Therapeutic painting and poetry were used by her as means to express feelings and thoughts during the different phases of the disease (normal state, hypomania, and mania) as well as to gain relief from mental stress:

Art therapy is a vehicle to express words, feelings and ideas in a nonverbal manner, which allows the person to identify aspects of self that may not be available to them at a verbal level”.

The book depicts some of the author’s drawings; drawings packed with symbolism and other references driven by her deep religiosity and love for all forgiving God, which help the reader to get a sense of her visions, fears, and feelings derived from her mental distress.
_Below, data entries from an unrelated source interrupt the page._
Relations of Homo sapiens ACAD9 in Recon X, through Pathway Commons
These relations were computed from reaction records, so a cited paper may support only one of the underlying steps.

ACAD9 catalyses a step that follows the step catalysed by ACAA2 [PMID 2565344, 3035565, 7698750, 8276399, 9469587, 9819701 and 6 more]; ACADL [PMID 1047780, 2565344, 3035565, 7698750, 8276399, 8973539 and 8 more]; ACADM [PMID 1047780, 2565344, 3035565, 7698750, 8276399, 8973539 and 9 more]; ACADS [PMID 2565344, 3035565, 7698750, 8276399, 12359132, 12359260 and 1 more]; ACADSB [PMID 1047780, 2565344, 3035565, 7698750, 8276399, 8973539 and 7 more]; ACAT1 [PMID 676035, 2565344, 3035565, 7698750, 8276399, 12359132 and 2 more]; ACO1 [PMID 7061426, 7150652, 8717435, 11768308, 16906315]; ACO2 [PMID 7061426, 7150652, 8717435, 11768308, 16906315]; ACOT2 [PMID 2565344, 3035565, 7698750, 8276399, 11013297, 12359132 and 2 more]; ACOT7 [PMID 2565344, 3035565, 7698750, 8276399, 11013297, 12359132 and 2 more]; ACOX1 [PMID 1047780, 2565344, 3035565, 7698750, 8276399, 8973539 and 6 more]; ACSM1 [PMID 2565344, 3297476, 11470804]; ACSS1 [PMID 2565344, 3035565, 7061426, 7150652, 7698750, 8276399 and 7 more]; ACSS2 [PMID 7061426, 7150652, 8717435, 11768308, 16906315]; ACSS3 [PMID 7061426, 7150652, 8717435, 11768308, 16906315]; AK5 [PMID 10215863, 11768308]; ALDH6A1 [PMID 1527093, 2565344, 3035565, 7698750, 8276399, 10947204 and 3 more]; CMPK1 [PMID 10462544, 11768308, 11912132]; CPT2 [PMID 2565344]; CRAT [PMID 2565344, 3035565, 3759988, 7698750, 8276399, 11257506 and 3 more]; ECHS1 [PMID 2565344, 3035565, 7698750, 8276399, 12359132, 12359260 and 3 more]; ETFA [PMID 2565344, 3035565, 3170610, 7601336, 7698750, 8276399 and 3 more]; ETFB [PMID 2565344, 3035565, 3170610, 7601336, 7698750, 8276399 and 3 more]; HADH [PMID 2565344, 3035565, 7698750, 8276399, 12359132, 12359260 and 3 more]; HADHB [PMID 2565344, 3035565, 7698750, 8276399, 9469587, 9819701 and 4 more].
ACAD9 catalyses a step that follows the step catalysed by MLYCD [PMID 2565344, 3035565, 7698750, 8276399, 12123667, 12359132 and 3 more]; NME1 [PMID 11768308]; NME2 [PMID 11768308]; NME3 [PMID 11768308]; NME6 [PMID 11768308]; OTC [PMID 7061426, 7150652, 8717435, 11768308, 16906315]; RRM1 [PMID 11768308, 14729598]; RRM2 [PMID 11768308, 14729598]; SCP2 [PMID 2565344, 3035565, 7698750, 8276399, 10706581, 12359132 and 2 more]; SDHA [PMID 2565344, 3035565, 6945861, 7698750, 8276399, 12359132 and 2 more]; SDHB [PMID 2565344, 3035565, 6945861, 7698750, 8276399, 12359132 and 2 more]; SDHC [PMID 2565344, 3035565, 6945861, 7698750, 8276399, 12359132 and 2 more]; SDHD [PMID 2565344, 3035565, 6945861, 7698750, 8276399, 12359132 and 2 more]; SLC25A19 [PMID 11226231, 11768308].
ACAD9 catalyses a step that precedes the step catalysed by AK5 [PMID 10215863, 11768308]; AUH [PMID 2565344, 3035565, 7558027, 7698750, 8276399, 8824301 and 4 more]; CMPK1 [PMID 10462544, 11768308, 11912132]; ECHDC2 [PMID 2565344, 7558027, 9073515]; ECHS1 [PMID 2565344, 3035565, 7558027, 7698750, 8276399, 8824301 and 4 more]; ENTPD1 [PMID 2565344, 3081514]; ENTPD3 [PMID 2565344, 3081514]; ENTPD8 [PMID 2565344, 3081514]; HADHB [PMID 2565344, 3035565, 7558027, 7698750, 8276399, 8824301 and 4 more]; NME1 [PMID 11768308]; NME2 [PMID 11768308]; NME3 [PMID 11768308]; NME6 [PMID 11768308]; NT5C2 [PMID 8450671, 11768308]; SLC25A19 [PMID 11226231, 11768308].
ACAD9 controls consumption of (4-hydroxy-3-methoxyphenyl)acetaldehyde [PMID 1898068]; 2'-deoxyadenosine 5'-monophosphate(2-) [PMID 11768308]; FAD [PMID 2565344, 3035565, 7698750, 8276399, 12359132, 12359260 and 1 more]; butyryl-CoA(4-) [PMID 2565344]; dADP(3-) [PMID 11768308]; homovanillic acid [PMID 1898068]; propionyl-CoA(4-) [PMID 2565344, 3035565, 7698750, 8276399, 12359132, 12359260 and 1 more].
ACAD9 controls production of (4-hydroxy-3-methoxyphenyl)acetaldehyde [PMID 1898068]; 2'-deoxyadenosine 5'-monophosphate(2-) [PMID 11768308]; acryloyl-CoA(4-) [PMID 2565344, 3035565, 7698750, 8276399, 12359132, 12359260 and 1 more]; crotonoyl-CoA(4-) [PMID 2565344]; dADP(3-) [PMID 11768308]; homovanillic acid [PMID 1898068].
Interactions in context:
- [Betulinic Acid co-treated with regorafenib] results in decreased expression of ACSL4 protein (PMID 39067772)
- Betulinic Acid inhibits the reaction [pirinixic acid results in increased expression of ACSL4 mRNA] (PMID 39067772)
- 4-((3-bromophenyl)amino)-6,7-dimethoxyquinazoline inhibits the reaction [Betulinic Acid results in increased phosphorylation of AKT1 protein] (PMID 16077934)
- [Betulinic Acid co-treated with Oxygen deficiency] results in increased expression of BAK1 protein (PMID 33181113)
- [2-(1H-indazol-4-yl)-6-(4-methanesulfonylpiperazin-1-ylmethyl)-4-morpholin-4-ylthieno(3,2-d)pyrimidine co-treated with Betulinic Acid analog] results in increased activity of BAX protein (PMID 23000516)
- CA 074 methyl ester inhibits the reaction [[2-(1H-indazol-4-yl)-6-(4-methanesulfonylpiperazin-1-ylmethyl)-4-morpholin-4-ylthieno(3,2-d)pyrimidine co-treated with Betulinic Acid analog] results in increased activity of BAX protein] (PMID 23000516)
- [Betulinic Acid co-treated with Oxygen deficiency] results in decreased expression of BCL2 protein (PMID 33181113)
- 4-((3-bromophenyl)amino)-6,7-dimethoxyquinazoline inhibits the reaction [Betulinic Acid results in increased expression of BIRC5] (PMID 16077934)
- Betulinic Acid promotes the reaction [Oxygen deficiency results in decreased expression of BIRC5 protein] (PMID 26540049)
- BIRC5 protein results in decreased susceptibility to Betulinic Acid (PMID 16077934)
- Erlotinib Hydrochloride inhibits the reaction [Betulinic Acid results in decreased expression of BIRC5 protein] (PMID 30136359)
- Betulinic Acid inhibits the reaction [Oxygen deficiency results in increased expression of CA9 protein] (PMID 26540049)
- 2-(1H-indazol-4-yl)-6-(4-methanesulfonylpiperazin-1-ylmethyl)-4-morpholin-4-ylthieno(3,2-d)pyrimidine promotes the reaction [Betulinic Acid analog results in increased cleavage of CASP3 protein] (PMID 23000516)
- Betulinic Acid inhibits the reaction [Bortezomib results in increased cleavage of CASP3 protein] (PMID 30482226)
- Betulinic Acid inhibits the reaction [[Chloroquine co-treated with Bortezomib] results in increased cleavage of CASP3 protein] (PMID 30482226)
- CA 074 methyl ester inhibits the reaction [2-(1H-indazol-4-yl)-6-(4-methanesulfonylpiperazin-1-ylmethyl)-4-morpholin-4-ylthieno(3,2-d)pyrimidine promotes the reaction [Betulinic Acid analog results in increased cleavage of CASP3 protein]] (PMID 23000516)
- VDAC1 protein inhibits the reaction [Betulinic Acid results in increased expression of CASP3 protein modified form] (PMID 30136359)
- VDAC1 protein inhibits the reaction [Betulinic Acid results in increased expression of CASP7 protein modified form] (PMID 30136359)
- [Betulinic Acid co-treated with Oxygen deficiency] results in decreased expression of CCND1 protein (PMID 33181113)
- Betulinic Acid promotes the reaction [Erlotinib Hydrochloride results in decreased expression of CDK6 protein] (PMID 30136359)
- Betulinic Acid promotes the reaction [Gefitinib results in decreased expression of CDK6 protein] (PMID 30136359)
- Betulinic Acid inhibits the reaction [Bortezomib results in increased expression of CEBPB protein alternative form] (PMID 30482226)
- Betulinic Acid inhibits the reaction [[Chloroquine co-treated with Bortezomib] results in increased expression of CEBPB protein alternative form] (PMID 30482226)
- [Betulinic Acid co-treated with Erlotinib Hydrochloride] results in decreased expression of CTNNB1 protein (PMID 30136359)
- [Betulinic Acid co-treated with Oxygen deficiency] results in decreased expression of CTNNB1 protein (PMID 33181113)
- Betulinic Acid inhibits the reaction [Bortezomib results in increased expression of DDIT3 protein] (PMID 30482226)
- Betulinic Acid inhibits the reaction [[Chloroquine co-treated with Bortezomib] results in increased expression of DDIT3 protein] (PMID 30482226)
- 4-((3-bromophenyl)amino)-6,7-dimethoxyquinazoline inhibits the reaction [Betulinic Acid results in increased phosphorylation of EGFR protein] (PMID 16077934)
- Betulinic Acid promotes the reaction [Gefitinib results in decreased expression of EGFR protein modified form] (PMID 30136359)
- [Betulinic Acid co-treated with Oxygen deficiency] results in increased phosphorylation of GSK3B protein (PMID 33181113)
- [Betulinic Acid co-treated with Oxygen deficiency] affects the expression of HIF1A protein (PMID 33181113)
- [VDAC1 protein results in decreased susceptibility to Betulinic Acid] which results in increased expression of HK2 protein (PMID 30136359)
- Erlotinib Hydrochloride promotes the reaction [Betulinic Acid results in increased expression of MAP1LC3B protein modified form] (PMID 30136359)
- 4-((3-bromophenyl)amino)-6,7-dimethoxyquinazoline inhibits the reaction [Betulinic Acid results in increased phosphorylation of MAPK1 protein] (PMID 16077934)
- [Betulinic Acid co-treated with Oxygen deficiency] results in increased phosphorylation of MAPK1 protein (PMID 33181113)
- [Betulinic Acid co-treated with pirinixic acid] results in decreased phosphorylation of MAPK1 protein (PMID 39067772)
- [Betulinic Acid co-treated with regorafenib] results in decreased phosphorylation of MAPK1 protein (PMID 39067772)
- 4-((3-bromophenyl)amino)-6,7-dimethoxyquinazoline inhibits the reaction [Betulinic Acid results in increased phosphorylation of MAPK3 protein] (PMID 16077934)
- [Betulinic Acid co-treated with Oxygen deficiency] results in increased phosphorylation of MAPK3 protein (PMID 33181113)
- [Betulinic Acid co-treated with pirinixic acid] results in decreased phosphorylation of MAPK3 protein (PMID 39067772)
- [Betulinic Acid co-treated with regorafenib] results in decreased phosphorylation of MAPK3 protein (PMID 39067772)
- MIR24-2 mRNA affects the susceptibility to Betulinic Acid (PMID 25841339)
- MIR24-2 mRNA affects the susceptibility to [Betulinic Acid co-treated with Gemcitabine] (PMID 25841339)
- Betulinic Acid affects the reaction [TGFB1 protein affects the expression of and affects the secretion of MMP2 protein] (PMID 28578903)
- [Betulinic Acid co-treated with Oxygen deficiency] results in decreased expression of MYC protein (PMID 33181113)
- [Betulinic Acid co-treated with pirinixic acid] results in decreased expression of MYC protein (PMID 39067772)
- [Betulinic Acid co-treated with regorafenib] results in decreased expression of MYC protein (PMID 39067772)
- Betulinic Acid inhibits the reaction [Bortezomib results in increased expression of NOS1 protein] (PMID 30482226)
- [Betulinic Acid co-treated with Oxygen] results in increased cleavage of PARP1 protein (PMID 33181113)
- Betulinic Acid promotes the reaction [Gefitinib results in increased cleavage of PARP1 protein] (PMID 30136359)
- [Betulinic Acid co-treated with regorafenib] results in increased expression of PPARA protein (PMID 39067772)
- Betulinic Acid inhibits the reaction [PTHLH protein results in increased expression of TNFSF11 protein] (PMID 24463094)
- Betulinic Acid promotes the reaction [Erlotinib Hydrochloride results in decreased expression of RB1 protein modified form] (PMID 30136359)
- Betulinic Acid promotes the reaction [Gefitinib results in decreased expression of RB1 protein modified form] (PMID 30136359)
- Erlotinib Hydrochloride promotes the reaction [Betulinic Acid results in decreased expression of RB1 protein modified form] (PMID 30136359)
- Gefitinib promotes the reaction [Betulinic Acid results in decreased expression of RB1 protein modified form] (PMID 30136359)
- [Betulinic Acid co-treated with pirinixic acid] results in decreased expression of RXRA protein (PMID 39067772)
- [Betulinic Acid co-treated with regorafenib] results in decreased expression of RXRA protein (PMID 39067772)
- Betulinic Acid inhibits the reaction [SLC10A1 protein results in increased uptake of Dehydroepiandrosterone Sulfate] (PMID 34079822)
- Betulinic Acid inhibits the reaction [SLC10A1 protein results in increased uptake of Taurocholic Acid] (PMID 34079822)
- Betulinic Acid inhibits the reaction [SLC10A1 protein results in increased uptake of Taurolithocholic Acid] (PMID 34079822)
- Betulinic Acid affects the reaction [SLC10A2 protein results in increased uptake of Taurolithocholic Acid] (PMID 34079822)
- Betulinic Acid affects the reaction [SLC10A6 protein results in increased uptake of Taurolithocholic Acid] (PMID 34079822)
- Betulinic Acid inhibits the reaction [SLC10A6 protein results in increased uptake of Dehydroepiandrosterone Sulfate] (PMID 34079822)
- [Betulinic Acid co-treated with Erlotinib Hydrochloride] results in decreased expression of STAT3 protein modified form (PMID 30136359)
- [Betulinic Acid co-treated with Oxygen deficiency] results in increased expression of TP53 protein (PMID 33181113)
- Betulinic Acid inhibits the reaction [Bortezomib results in increased expression of TRIB3 protein] (PMID 30482226)
- Betulinic Acid inhibits the reaction [[Chloroquine co-treated with Bortezomib] results in increased expression of TRIB3 protein] (PMID 30482226)
- Betulinic Acid promotes the reaction [Erlotinib Hydrochloride results in decreased expression of TYMS protein] (PMID 30136359)
- Betulinic Acid promotes the reaction [Gefitinib results in decreased expression of TYMS protein] (PMID 30136359)
- Erlotinib Hydrochloride promotes the reaction [Betulinic Acid results in decreased expression of TYMS protein] (PMID 30136359)
- Gefitinib promotes the reaction [Betulinic Acid results in decreased expression of TYMS protein] (PMID 30136359)
- VDAC1 protein results in decreased susceptibility to Betulinic Acid (PMID 30136359)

Thus, readers get well acquainted with a disease that according to the National Institute of Health, as cited by the Depression and Bipolar Support Alliance (DBSA), affects approximately 5.7 million adult Americans (about 2.6% of the U.S. population age 18 and older) every year.

Within the Hispanic tradition, among others, there is a generalized tendency to see mental institutions as hell places of no return, places where devilish doctors take pleasure in torturing patients using them as guinea pigs for some obscure research experimentation. Being that caricaturized picture far from actual reality we, as interpreters and cultural brokers, should be able to convey the proper message in an attempt to properly overcome those putative patients’ thoughts for them to benefit from providers’ knowledge and experience, and ultimately keep their disease under control if not able to recover from it.